Depression
You don’t know, can’t know how it feels to be me. When you look at the world you see happy things and sad things. You see people and places and joy and hope and despair. Sometimes I look out onto a sunny day, full of promise and it’s black, not a dot of light in the sky. Just black, no grey. I can feel like I’m falling with a weight crushing my heart. This is what it feels like to be ill day after day, I understand that now. Something or someone that picks me up can crush me just as easily.
As the pain leaves and returns so am I alive then suddenly dead, cut off in my prime; unable, and somewhat unwilling, to function. You seem so alive to me. You function like a human, you’re happy when good things happen and sad when they don’t. Your smile is a ray of joy that shines in my face and warms me. But it is also a bright lamp shining in my eyes that interrogates me. Sometimes seeing other people living their whole lives seems the most tragic thing for me, can’t they see what the world is like or do they just ignore it?
“People who are terminally unhappy are freaks!” you say and you should be right, so why then are there so many of us? People so often refuse to understand. “Cheer up” is a favourite along with, ‘just get on with it”. I’m not sad. It’s not like grief, it’s mostly like a weight constantly pressing. A pressure that says, “I can’t let you feel like everyone else. I can’t let you get on with your life”.
I’m so often told that if I try hard enough I can be happy.
Occasionally I look out and see the people that truly love me and I can see the damage I’m doing to them. How can they possibly love me? I’m twisted, broken and ugly, both inside and out. Sometimes when I’m tearing out my hair in self-hatred I see tears in your eyes. You say you can’t understand my self-hatred. You say that you cannot understand how I could hate myself so much when you say I am so beautiful.

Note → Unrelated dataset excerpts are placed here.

Glibenclamide
Homo sapiens, Enrichr library LINCS L1000 Chem Pert Consensus Sigs

Set type: genes differentially expressed after treatment with a drug or compound
Resource: https://maayanlab.cloud/sigcom-lincs/#/Download

Up-regulated or higher (247):
ACTA1, ADCY1, ADD3, ADH1C, AGPAT5, AHSG, AK4, ALB, AMBP, ANKS1A, APEX1, APOA1, APOA2, APOB, APOC3, APOH, ARHGAP17, ASAH1, ATP1A2, BDH2, BEX1, BEX3, BMP4, C1R, C1S,
C3, C7, CAD, CASP2, CCNA2, CCNB1, CCNE1, CCT4, CDC20, CDC6, CFD, CHEK1, CHN1, CHORDC1, CIAPIN1, CILP, COG7, COL16A1, COL4A5, COL4A6, COL6A3, COLEC11, CPS1, CRISP3, CSE1L,
CSRP2, CTPS1, CXCL12, CXCL14, CYCS, DDX21, DENND5A, DICER1, DLK1, DNAAF5, DNAJA1, DNAJA3, DONSON, DPYSL3, EHD3, EIF5, EIF5A, ELANE, ENAH, ENC1, ENO3, EPCAM, ERLIN1, ESRP2, ETS2,
F13A1, FABP5, FAIM, FBXO21, FGFR3, FGFR4, FILIP1L, FKBP5, FOXF1, FUT9, FXN, G3BP1, GATM, GBP1, GIMAP6, GINS1, GINS2, GLIPR1, GOT2, GRIA2, GRWD1, HAL, HMGN3, HNRNPD, HNRNPK,
HNRNPL, HNRNPM, HSP90AA1, HSPA1A, HSPA8, HSPH1, ID1, ID3, IFI6, ISL1, JMJD6, JPT1, KANK1, KLF2, KPNA2, KRAS, LAMP5, LAPTM4B, LDB3, LMO2, LRRC17, LYPD1, MAFB, MAN1C1, MAP3K5,
MAP7, MARCKSL1, MCM10, MCM2, MCM3, MCM4, MCM6, MDN1, MEIS1, MEIS2, MELK, MGST2, MMP11, MN1, MRPL15, MRPL3, MRPS30, MSLN, MT1E, MTHFD1, MUC16, MYH10, NAE1, NAP1L3, NCBP1,
NGRN, NID1, NOLC1, NSG1, NUP85, NUP93, NUTF2, OAT, P2RX5, PAH, PARP2, PCOLCE2, PDGFRA, PDLIM3, PEG3, PFN2, PLCB3, PLK1, PLS3, PLTP, PNO1, PODXL, POLE2, POLR3G, PPBP,
PPID, PPIF, PPP2CB, PRKAR2B, PSCA, PSRC1, PTGER2, PUS7, RBP1, RCAN2, RCN2, RESF1, RGS4, RGS5, RHOBTB1, RHOBTB3, RRM2, S100A2, S100A8, S100A9, SCG2, SCG3, SCG5, SCGB2A1, SET,
SF3B3, SLC16A1, SLC25A13, SLC25A15, SLC39A14, SLC5A6, SLIRP, SNAI2, SNRNP40, SOBP, SPARC, SRM, SRPX, SRRM1, SST, STEAP3, SUPV3L1, TAGLN, TCF21, TCP1, TF, TFDP1, TJP2, TLE1, TLE4,
TLR4, TMEM14A, TPPP3, TPX2, TRIM14, TRIP13, TRMT61B, TSC22D3, TSLIG3A, TSPAN7, TSPAN8, TSPYL4, TTR, TYMS, UBE2C, UCK2, VCL, XPNPEP1, ZDHHC11, ZNF512B, ZW10, ZWINT

Down-regulated or lower (240):
ABCA3, ABCC3, ABCC4, ACBD3, ACOT9, ACSL3, ADAM9, ADO, AGR2, ALDH1A2, ALOX15B, AMACR, AMIGO2, AOC1, APOD, ARFGAP3, ASMTL, ASNS, ASS1, ATF3, ATF4, BAD, BBIP1, BPGM, BSG,
BTG1, BUD31, CA12, CAPG, CARMIL1, CAV2, CCL18, CCL20, CCNG2, CCPG1, CD151, CD177, CD1B, CD2, CD3E, CD52, CD55, CD8A, CDK14, CDK19, CDK2AP2, CDK7, CDKN1A, CEACAM5, CEACAM6,
CEACAM7, CEMIP, CHI3L1, CIAO3, CLCA1, CLDN4, CLIC3, CLIP2, CNPY3, COL4A2, COPE, CPA3, CREM, CRLF1, CRYAB, CTSD, CUEDC2, CUX1, CX3CL1, CXCL8, CYP1B1, CYP51A1, DAB2, DDAH2, DDIT4,
DHCR24, DHDDS, DNM2, DUSP14, ECI1, EEF1D, EGR2, EIF2AK3, EMP1, EMX2, ETHE1, FADS3, FBN2, FGG, FIS1, FLRT3, FOLR1, FXYD5, G6PD, GAA, GAS6, GDF15, GEM, GNG11, GPER1,
GPX4, GULP1, HBP1, HERPUD1, HMG20B, HMGCS1, HSPA13, HSPB6, IER3, IFT57, IGFBP2, IGFBP4, INHBB, INSIG1, IRF4, ITGA3, JUND, KCNJ2, KLRB1, LAMB3, LAMP3, LGALS3, LGR4, LIF, LPCAT1,
LTF, MALL, MAMLD1, MAPKAPK2, MCOLN1, MED13, MET, MFGE8, MICU2, MID1, MME, MMP12, MMP7, MOXD1, MS4A12, MSMO1, MUC4, NDUFB7, NEDD9, NEU1, NINJ1, NPC1, NUPR1, OLFM4, ORAI3,
OSBPL10, P4HB, PAPPA2, PBXIP1, PCP4, PDE9A, PDZK1IP1, PEG10, PGLS, PHLDA2, PKN1, PLA2G7, PLAAT3, PLD3, POLD4, POLR2J, PPP2R3A, PRKCSH, PSAP, PTPN13, PTPRE, PUF60, PYGB, QPCT, RABAC1,
RASGRP1, RDH11, RELB, RETREG1, RGCC, RHBDF1, RPS6KA2, RRAS, RRBP1, SCD, SCGB2A2, SCNN1A, SEMA3C, SERF2, SFTPA2, SFTPB, SFTPC, SFTPD, SLC25A1, SLC25A6, SLC26A3, SLC34A2, SLC38A1, SLC6A8, SLC7A11,
SLC7A5, SOSTDC1, SPP1, SPRED2, SQLE, ST3GAL5, STAT4, STXBP2, SYT17, TARP, TCIM, TENM1, TFF1, TGFA, TGFBR2, TGM2, TLN1, TM7SF2, TMC5, TMEM135, TMPRSS2, TMSB15A, TNFAIP8, TNFRSF12A, TPSAB1,
TPSB2, TRAPPC6A, TRIB3, TSPAN1, TTC39A, UBXN6, VDR, VEGFA, WIPI1, XCL1, YIPF3, YPEL5, ZBTB18, ZNF432, ZNHIT1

You say you cannot understand why your opinion does not count. I cannot understand it either but sometimes I think I’d rather die than have people looking at me.
One day I hope I’ll be able to tell the whole world, how I feel. But not today. Some efforts are just a little too strenuous, some hungers just a little too gnawing. I can trust so few people with this hurt.
When I was writing this piece I had the feeling that I was trying to explain to a friend about how it feels to have this illness. Although it is an experience that I find very hard to put into words I feel that I found writing about it cathartic. I wish I were able to say it aloud rather than just to write about it anonymously, however, I feel that the stigma among people my own age is just too great.